With the Feb. 8 deadline fast approaching, Kurtzman stressed the importance of finalizing project proposals soon.
“We always do a big push right after the New Year, and so people need to get moving if they’re just learning about it,” she said. “My hope is that people can see from the proposal guidelines the seriousness of the preparation that’s necessary.”
The CSO provides support for students planning to apply in the form of detailed submission guidelines, scheduled “drop-in” hours, applicant workshops and a required 30-minute meeting with a CSO advisor.
“Everything the selection committee is looking to see or hasn’t found in the past is right there [in the submission guidelines], publicly available, so there’s really no secrets about what we’re looking for,” Kurtzman said. “We really want to help people get as far as they can with the quality of the proposal, the quality of the plan before the proposal deadline.”
Decisions on grant recipients are made by spring break, and those students continue to receive support leading up to the start of their project.
Sunaina Kapoor, who graduated in Dec., received the grant last year to work on a project treating and preventing parasitic worm disease in her family’s ancestral village in Northern India. Involved in similar volunteer work since 2007, Kapoor will return to the village in Feb. to oversee administration of the second dose.
Kapoor said that the Social Change Grant’s requirement of a community partner, in Kapoor’s case, a local homeopathic doctor, is an element that makes the grant unique and effective.
“When you work with a community partner…you are making sure that you are going to end up doing what’s best for the community, and not necessarily for your own experience or your project or your goals,” Kapoor said.
Aside from her work, Kapoor said the grant-writing experience she gained in the process was invaluable.
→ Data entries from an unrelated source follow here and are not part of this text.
One subsystem of AGORA2 Lachnoclostridium nov ERR1022405, a genome-scale metabolic model of Lachnoclostridium nov ERR1022405, version 2.01: 4 reactions and 2 genes.
Reactions are grouped by the subsystem they have in other AGORA2 strains.

reaction | equation | compartment | EC | gene rule | PMID
Aminobutyraldehyde Dehydrogenase | 4-Aminobutanal + H2O + NAD+ -> 4-Aminobutanoate + 2 H+ + NADH | cytoplasm | 1.2.1.-, 1.2.1.19, 1.2.1.3 | ERR1022405.contigs.RAST.CDS.697 | -
4-Aminobutyraldehyde:nad[c]+ oxidoreductase | 4-Aminobutanal + H2O + NADP+ <-> 4-Aminobutanoate + 2 H+ + NADPH | cytoplasm | 1.2.1.3 | ERR1022405.contigs.RAST.CDS.697 | -
Aspartate 1-Decarboxylase | L-aspartate + H+ -> beta-alanine + CO2 | cytoplasm | 4.1.1.11, 4.1.1.15 | ERR1022405.contigs.RAST.CDS.2796 | -
Beta-Aminopropion Aldehyde:NAD+ Oxidoreductase | beta-Aminopropion aldehyde + H2O + NAD+ -> beta-alanine + 2 H+ + NADH | cytoplasm | - | ERR1022405.contigs.RAST.CDS.697 | -

Genes: ERR1022405.contigs.RAST.CDS.697, ERR1022405.contigs.RAST.CDS.2796

Subsystem: Beta-alanine metabolism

“I think it was so worth my while to just go through that process, because it really left me with an awesome, you know, just a plan,” she said. “[In the CSO], they do a really good job of working you through the process.”
Another past recipient, Molly Simon, worked on malaria prevention and education during a summer trip to South Africa, where she had studied abroad.
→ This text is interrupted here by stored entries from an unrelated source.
Carnobacterium_maltaromaticum_S44_bc39__testmultiplegenomes.RAST.fbamodel (TheMEMOLab/SalmonMicrobialGenomeAtlas_SMGA): One carbon pool by folate
Organism: Carnobacterium maltaromaticum
9 reactions and 10 genes.
The model file names no subsystems; reactions are grouped by the subsystem or pathway that their identifiers have in BiGG, VMH, KEGG or MetaCyc.

1. 5-methyltetrahydrofolate:NADP+ oxidoreductase, EC 1.5.1.20
   NADP + 5-Methyltetrahydrofolate <-> NADPH + H+ + 5-10-Methylenetetrahydrofolate  (cytosol_0)
   Genes: Carnobacterium_maltaromaticum_S44_bc39__testmultiplegenomes.RAST.CDS.1294 or Carnobacterium_maltaromaticum_S44_bc39__testmultiplegenomes.RAST.CDS.1292 or Carnobacterium_maltaromaticum_S44_bc39__testmultiplegenomes.RAST.CDS.1293

2. 5,10-methylenetetrahydrofolate:NADP+ oxidoreductase, EC 1.5.1.5
   NADP + 5-10-Methylenetetrahydrofolate <-> NADPH + 5-10-Methenyltetrahydrofolate  (cytosol_0)
   Genes: Carnobacterium_maltaromaticum_S44_bc39__testmultiplegenomes.RAST.CDS.2511

3. 5,10-Methenyltetrahydrofolate 5-hydrolase(decyclizing), EC 3.5.4.9
   H2O + 5-10-Methenyltetrahydrofolate <-> H+ + 10-Formyltetrahydrofolate  (cytosol_0)
   Genes: Carnobacterium_maltaromaticum_S44_bc39__testmultiplegenomes.RAST.CDS.2511

4. rxn03005, EC 2.1.2.2
   2 H+ + Tetrahydrofolate + N-Formyl-GAR <-> H2O + 5-10-Methenyltetrahydrofolate + GAR  (cytosol_0)
   Genes: Carnobacterium_maltaromaticum_S44_bc39__testmultiplegenomes.RAST.CDS.2946

5. S Aminomethyldihydrolipoylprotein 6S tetrahydrofolate aminomethyltransferase ammonia forming, EC 2.1.2.10
   H2O + 5-10-Methenyltetrahydrofolate <-> H+ + 5-Formyltetrahydrofolate  (cytosol_0)
   Genes: Carnobacterium_maltaromaticum_S44_bc39__testmultiplegenomes.RAST.CDS.957

6. 5-Formyltetrahydrofolate cyclo-ligase (ADP-forming), EC 6.3.3.2
   ATP + 5-Formyltetrahydrofolate -> ADP + Phosphate + 5-10-Methenyltetrahydrofolate  (cytosol_0)
   Genes: Carnobacterium_maltaromaticum_S44_bc39__testmultiplegenomes.RAST.CDS.2405

7. Formate:tetrahydrofolate ligase (ADP-forming), EC 6.3.4.3
   ATP + Formate + Tetrahydrofolate -> ADP + Phosphate + 10-Formyltetrahydrofolate  (cytosol_0)
   Genes: Carnobacterium_maltaromaticum_S44_bc39__testmultiplegenomes.RAST.CDS.1861 or Carnobacterium_maltaromaticum_S44_bc39__testmultiplegenomes.RAST.CDS.1860

8. 5,6,7,8-Tetrahydrofolate:NADP+ oxidoreductase, EC 1.5.1.3
   NADP + Tetrahydrofolate <-> NADPH + H+ + Dihydrofolate  (cytosol_0)
   Genes: Carnobacterium_maltaromaticum_S44_bc39__testmultiplegenomes.RAST.CDS.1869

9. Dihydrofolate:NADP+ oxidoreductase, EC 1.5.1.3
   NADP + Dihydrofolate <-> NADPH + H+ + Folate  (cytosol_0)
   Genes: Carnobacterium_maltaromaticum_S44_bc39__testmultiplegenomes.RAST.CDS.1869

“It was a once in a lifetime – hopefully not once in a lifetime – incredible experience. And if [the University] hadn’t had something like [the Social Change Grant], I wouldn’t have necessarily thought to create a project or thought I could make a difference with a project,” Simon said.
Venable said that, while the standards are high and the application process may seem intimidating, she believes any student with a great idea can succeed in creating a great proposal.
“We are willing and ready to talk to anybody who wants to talk to us,” she said. “You don’t have to have a huge plan already in place, we can work through that together.”
Kurtzman noted that the grants’ high standards match the great responsibility that comes with community work.
“We really want to make sure no harm is done and that we’re responsible in the communities that we are attempting to serve, and that’s why the standards are high,” Kurtzman said. “It’s not to weed people out, it’s not to create an intimidating process, but it does take a tenacious person to go through this process and to do the grant itself.”